_TASK BRIEF_
Only the lines from the start of the entries through the line with "Column: main.nxml--Farm" are wanted; please output them exactly.

PROVIDED INFORMATION START

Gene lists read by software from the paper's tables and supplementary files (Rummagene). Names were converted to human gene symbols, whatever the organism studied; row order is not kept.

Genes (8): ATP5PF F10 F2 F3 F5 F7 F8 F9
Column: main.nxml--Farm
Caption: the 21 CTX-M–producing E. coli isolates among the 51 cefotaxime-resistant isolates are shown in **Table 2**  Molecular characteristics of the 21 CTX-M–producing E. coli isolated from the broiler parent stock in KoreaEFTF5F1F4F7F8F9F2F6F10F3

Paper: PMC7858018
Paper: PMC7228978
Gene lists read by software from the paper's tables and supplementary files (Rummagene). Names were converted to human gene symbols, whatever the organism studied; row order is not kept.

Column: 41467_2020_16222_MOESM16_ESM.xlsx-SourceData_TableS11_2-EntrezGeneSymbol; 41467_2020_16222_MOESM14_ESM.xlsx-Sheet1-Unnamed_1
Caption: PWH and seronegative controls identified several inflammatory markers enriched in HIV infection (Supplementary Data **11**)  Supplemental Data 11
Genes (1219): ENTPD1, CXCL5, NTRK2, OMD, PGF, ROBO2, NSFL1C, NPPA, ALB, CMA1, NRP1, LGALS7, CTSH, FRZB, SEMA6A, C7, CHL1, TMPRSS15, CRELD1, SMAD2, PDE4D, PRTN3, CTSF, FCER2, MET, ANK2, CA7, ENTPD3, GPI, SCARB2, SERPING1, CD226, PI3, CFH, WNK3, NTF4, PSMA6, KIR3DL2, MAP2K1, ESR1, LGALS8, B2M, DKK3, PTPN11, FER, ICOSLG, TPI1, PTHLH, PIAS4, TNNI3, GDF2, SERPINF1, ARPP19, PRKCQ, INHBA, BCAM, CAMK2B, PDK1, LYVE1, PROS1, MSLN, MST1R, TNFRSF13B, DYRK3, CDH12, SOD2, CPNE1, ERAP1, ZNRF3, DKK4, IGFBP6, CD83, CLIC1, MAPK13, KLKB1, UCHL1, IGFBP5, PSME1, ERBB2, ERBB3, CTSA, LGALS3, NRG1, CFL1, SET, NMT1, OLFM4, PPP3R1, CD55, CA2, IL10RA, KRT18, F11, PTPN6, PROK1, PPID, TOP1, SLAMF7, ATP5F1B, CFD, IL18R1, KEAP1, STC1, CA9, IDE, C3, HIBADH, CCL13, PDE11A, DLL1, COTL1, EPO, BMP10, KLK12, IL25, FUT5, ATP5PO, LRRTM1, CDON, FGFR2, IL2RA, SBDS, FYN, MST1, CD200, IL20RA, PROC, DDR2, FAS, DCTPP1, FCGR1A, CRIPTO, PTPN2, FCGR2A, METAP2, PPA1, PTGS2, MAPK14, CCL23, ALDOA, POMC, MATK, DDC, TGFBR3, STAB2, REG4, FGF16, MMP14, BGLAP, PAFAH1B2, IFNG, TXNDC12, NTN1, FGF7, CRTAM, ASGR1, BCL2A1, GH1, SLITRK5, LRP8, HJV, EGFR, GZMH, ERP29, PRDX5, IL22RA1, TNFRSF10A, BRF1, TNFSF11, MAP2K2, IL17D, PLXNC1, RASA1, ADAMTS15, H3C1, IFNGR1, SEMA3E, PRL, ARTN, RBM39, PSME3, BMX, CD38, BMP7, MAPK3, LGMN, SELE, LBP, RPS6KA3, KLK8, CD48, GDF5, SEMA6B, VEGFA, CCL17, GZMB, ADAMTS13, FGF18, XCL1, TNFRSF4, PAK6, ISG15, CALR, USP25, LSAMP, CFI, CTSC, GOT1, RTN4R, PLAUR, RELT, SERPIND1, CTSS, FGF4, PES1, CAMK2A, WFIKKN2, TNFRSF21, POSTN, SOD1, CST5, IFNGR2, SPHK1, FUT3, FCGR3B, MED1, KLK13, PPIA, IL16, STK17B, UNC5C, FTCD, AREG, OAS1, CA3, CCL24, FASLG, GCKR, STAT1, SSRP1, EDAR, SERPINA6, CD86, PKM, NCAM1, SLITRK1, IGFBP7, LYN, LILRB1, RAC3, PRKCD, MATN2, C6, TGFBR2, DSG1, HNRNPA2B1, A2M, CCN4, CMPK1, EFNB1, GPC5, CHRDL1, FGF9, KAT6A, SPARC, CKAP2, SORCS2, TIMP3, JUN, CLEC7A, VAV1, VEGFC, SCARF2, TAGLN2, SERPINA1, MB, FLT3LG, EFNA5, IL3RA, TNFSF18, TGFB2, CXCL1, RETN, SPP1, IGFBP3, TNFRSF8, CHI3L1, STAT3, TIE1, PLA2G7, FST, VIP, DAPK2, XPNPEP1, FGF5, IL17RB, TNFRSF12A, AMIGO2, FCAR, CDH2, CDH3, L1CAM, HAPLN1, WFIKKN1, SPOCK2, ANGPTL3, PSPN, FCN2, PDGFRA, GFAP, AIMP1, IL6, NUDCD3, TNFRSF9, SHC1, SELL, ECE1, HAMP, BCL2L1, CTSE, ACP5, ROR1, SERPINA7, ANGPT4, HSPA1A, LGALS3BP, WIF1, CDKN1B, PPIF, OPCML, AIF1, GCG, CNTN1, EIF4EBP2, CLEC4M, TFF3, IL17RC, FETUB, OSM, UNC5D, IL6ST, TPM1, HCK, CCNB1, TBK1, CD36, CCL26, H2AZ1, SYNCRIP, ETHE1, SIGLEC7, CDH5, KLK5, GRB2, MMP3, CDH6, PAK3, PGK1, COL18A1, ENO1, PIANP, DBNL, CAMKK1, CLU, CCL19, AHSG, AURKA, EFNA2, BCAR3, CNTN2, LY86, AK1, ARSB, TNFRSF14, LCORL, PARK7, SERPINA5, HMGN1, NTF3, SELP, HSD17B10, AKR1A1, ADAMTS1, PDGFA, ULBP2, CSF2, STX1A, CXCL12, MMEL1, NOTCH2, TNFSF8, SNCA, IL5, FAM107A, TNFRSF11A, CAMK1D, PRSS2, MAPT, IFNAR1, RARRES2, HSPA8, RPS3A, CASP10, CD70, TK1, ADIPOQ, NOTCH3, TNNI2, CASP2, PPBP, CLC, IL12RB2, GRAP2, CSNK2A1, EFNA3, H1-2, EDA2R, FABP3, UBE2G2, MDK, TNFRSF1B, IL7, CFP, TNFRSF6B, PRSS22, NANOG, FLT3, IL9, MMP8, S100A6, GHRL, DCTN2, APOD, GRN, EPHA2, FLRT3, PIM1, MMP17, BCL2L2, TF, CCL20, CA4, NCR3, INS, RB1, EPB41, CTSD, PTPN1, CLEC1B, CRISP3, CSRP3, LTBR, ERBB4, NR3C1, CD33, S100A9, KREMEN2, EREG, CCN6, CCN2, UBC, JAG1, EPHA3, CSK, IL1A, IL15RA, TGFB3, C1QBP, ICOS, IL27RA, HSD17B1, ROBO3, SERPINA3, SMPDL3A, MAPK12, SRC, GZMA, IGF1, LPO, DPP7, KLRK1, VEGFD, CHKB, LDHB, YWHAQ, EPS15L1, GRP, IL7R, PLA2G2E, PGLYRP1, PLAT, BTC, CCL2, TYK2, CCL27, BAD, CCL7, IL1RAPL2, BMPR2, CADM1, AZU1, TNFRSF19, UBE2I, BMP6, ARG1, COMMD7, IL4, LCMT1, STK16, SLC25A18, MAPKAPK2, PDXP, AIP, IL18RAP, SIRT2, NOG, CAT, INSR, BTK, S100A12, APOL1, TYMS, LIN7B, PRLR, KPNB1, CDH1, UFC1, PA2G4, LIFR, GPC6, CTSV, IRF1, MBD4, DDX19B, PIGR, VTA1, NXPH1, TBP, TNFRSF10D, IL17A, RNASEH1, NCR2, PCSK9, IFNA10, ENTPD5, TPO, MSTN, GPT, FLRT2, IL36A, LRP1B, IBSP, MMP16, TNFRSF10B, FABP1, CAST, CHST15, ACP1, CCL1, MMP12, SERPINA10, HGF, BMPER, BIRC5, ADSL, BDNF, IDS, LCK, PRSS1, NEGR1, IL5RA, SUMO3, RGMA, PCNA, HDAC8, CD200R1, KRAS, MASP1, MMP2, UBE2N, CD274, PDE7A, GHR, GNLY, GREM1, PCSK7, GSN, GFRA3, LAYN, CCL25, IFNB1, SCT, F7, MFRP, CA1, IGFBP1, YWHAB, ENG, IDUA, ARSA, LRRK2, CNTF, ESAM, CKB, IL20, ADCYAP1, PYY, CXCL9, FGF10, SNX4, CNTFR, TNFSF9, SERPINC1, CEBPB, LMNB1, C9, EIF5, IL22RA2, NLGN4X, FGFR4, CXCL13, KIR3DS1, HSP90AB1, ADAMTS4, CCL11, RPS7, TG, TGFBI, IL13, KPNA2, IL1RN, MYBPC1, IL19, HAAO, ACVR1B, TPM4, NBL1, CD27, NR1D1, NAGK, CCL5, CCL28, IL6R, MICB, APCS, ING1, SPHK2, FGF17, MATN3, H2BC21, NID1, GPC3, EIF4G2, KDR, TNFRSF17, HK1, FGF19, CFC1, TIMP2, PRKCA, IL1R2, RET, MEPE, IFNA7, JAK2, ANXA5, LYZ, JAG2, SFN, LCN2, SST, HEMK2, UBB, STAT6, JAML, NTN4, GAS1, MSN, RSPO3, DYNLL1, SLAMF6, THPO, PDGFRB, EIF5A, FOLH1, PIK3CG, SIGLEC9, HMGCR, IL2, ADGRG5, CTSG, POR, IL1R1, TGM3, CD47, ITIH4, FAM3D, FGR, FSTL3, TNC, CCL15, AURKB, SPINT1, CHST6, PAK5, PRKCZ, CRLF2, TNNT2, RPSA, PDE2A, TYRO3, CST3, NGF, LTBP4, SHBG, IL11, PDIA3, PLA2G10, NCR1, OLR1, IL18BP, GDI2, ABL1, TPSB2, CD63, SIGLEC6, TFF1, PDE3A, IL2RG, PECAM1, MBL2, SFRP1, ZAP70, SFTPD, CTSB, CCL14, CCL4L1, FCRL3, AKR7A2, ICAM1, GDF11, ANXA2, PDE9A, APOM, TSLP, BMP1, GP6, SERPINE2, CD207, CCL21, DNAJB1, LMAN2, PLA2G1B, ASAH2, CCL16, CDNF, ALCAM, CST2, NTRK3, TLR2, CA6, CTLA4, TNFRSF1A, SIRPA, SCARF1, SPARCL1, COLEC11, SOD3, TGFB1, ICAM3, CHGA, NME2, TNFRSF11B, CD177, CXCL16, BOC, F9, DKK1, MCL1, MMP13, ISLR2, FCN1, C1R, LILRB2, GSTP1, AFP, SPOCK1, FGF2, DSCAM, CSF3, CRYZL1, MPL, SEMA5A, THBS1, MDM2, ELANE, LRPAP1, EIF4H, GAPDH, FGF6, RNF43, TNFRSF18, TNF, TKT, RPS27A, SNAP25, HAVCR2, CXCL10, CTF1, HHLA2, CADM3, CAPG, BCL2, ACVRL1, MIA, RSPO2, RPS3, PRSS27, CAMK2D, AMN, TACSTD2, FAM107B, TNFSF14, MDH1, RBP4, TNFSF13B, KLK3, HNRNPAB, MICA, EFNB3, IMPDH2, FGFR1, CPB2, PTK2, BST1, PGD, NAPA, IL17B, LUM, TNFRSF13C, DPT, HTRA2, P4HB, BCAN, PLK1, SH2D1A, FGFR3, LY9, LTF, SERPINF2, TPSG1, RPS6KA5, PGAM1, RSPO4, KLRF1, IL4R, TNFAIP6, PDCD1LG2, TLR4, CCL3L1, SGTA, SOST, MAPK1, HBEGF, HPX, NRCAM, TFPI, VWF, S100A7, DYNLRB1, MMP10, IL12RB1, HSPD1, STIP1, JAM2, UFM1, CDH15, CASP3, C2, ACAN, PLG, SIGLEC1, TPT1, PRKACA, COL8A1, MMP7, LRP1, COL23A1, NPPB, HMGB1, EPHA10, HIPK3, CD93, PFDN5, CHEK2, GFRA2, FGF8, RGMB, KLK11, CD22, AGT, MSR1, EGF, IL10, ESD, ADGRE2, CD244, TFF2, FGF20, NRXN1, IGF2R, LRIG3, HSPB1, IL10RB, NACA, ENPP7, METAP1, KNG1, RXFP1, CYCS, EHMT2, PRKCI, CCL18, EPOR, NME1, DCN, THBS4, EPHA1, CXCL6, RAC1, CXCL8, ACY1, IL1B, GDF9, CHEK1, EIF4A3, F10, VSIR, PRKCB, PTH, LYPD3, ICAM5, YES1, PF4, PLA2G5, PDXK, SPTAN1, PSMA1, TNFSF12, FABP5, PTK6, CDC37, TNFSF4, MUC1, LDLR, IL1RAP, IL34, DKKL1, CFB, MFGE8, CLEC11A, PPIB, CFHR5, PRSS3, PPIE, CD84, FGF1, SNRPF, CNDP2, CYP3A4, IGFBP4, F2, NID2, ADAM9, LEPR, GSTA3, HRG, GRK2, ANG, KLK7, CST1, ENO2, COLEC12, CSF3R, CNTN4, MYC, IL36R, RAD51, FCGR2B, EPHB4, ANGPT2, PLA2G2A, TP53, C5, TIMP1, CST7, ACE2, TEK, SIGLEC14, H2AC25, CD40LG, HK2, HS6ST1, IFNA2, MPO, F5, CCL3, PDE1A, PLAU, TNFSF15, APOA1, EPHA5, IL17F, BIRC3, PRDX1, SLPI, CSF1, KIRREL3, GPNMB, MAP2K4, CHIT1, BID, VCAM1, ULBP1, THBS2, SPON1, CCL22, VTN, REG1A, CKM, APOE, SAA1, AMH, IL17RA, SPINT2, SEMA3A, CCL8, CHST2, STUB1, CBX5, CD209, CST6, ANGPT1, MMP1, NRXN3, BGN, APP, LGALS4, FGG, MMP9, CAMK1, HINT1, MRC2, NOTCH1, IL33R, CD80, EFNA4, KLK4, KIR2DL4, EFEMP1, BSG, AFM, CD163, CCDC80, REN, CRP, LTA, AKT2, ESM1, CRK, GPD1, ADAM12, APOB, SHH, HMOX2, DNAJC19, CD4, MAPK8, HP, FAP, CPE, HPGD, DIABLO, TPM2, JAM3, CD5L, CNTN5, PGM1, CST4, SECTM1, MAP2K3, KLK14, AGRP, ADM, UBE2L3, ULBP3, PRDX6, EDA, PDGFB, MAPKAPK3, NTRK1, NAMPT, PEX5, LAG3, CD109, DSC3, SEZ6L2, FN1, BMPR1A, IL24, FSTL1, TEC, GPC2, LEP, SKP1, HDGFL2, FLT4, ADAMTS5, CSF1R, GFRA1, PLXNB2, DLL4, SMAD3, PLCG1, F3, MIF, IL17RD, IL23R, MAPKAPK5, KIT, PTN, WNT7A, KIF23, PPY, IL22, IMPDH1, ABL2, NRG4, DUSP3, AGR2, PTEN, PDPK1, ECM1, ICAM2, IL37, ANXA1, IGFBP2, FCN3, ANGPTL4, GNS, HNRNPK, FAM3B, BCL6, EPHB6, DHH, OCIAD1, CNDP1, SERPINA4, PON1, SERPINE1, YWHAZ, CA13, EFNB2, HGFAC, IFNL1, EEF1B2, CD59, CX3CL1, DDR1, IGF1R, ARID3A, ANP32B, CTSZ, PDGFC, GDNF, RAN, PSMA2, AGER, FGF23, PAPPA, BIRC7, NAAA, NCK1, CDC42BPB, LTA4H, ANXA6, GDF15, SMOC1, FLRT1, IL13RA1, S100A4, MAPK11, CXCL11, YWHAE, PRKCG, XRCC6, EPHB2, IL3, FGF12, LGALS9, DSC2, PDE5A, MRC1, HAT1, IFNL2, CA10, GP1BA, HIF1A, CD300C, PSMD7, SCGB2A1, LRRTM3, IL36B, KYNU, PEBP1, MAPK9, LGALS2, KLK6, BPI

PROVIDED INFORMATION END

_SOLUTION_
Gene lists read by software from the paper's tables and supplementary files (Rummagene). Names were converted to human gene symbols, whatever the organism studied; row order is not kept.

Genes (8): ATP5PF F10 F2 F3 F5 F7 F8 F9
Column: main.nxml--Farm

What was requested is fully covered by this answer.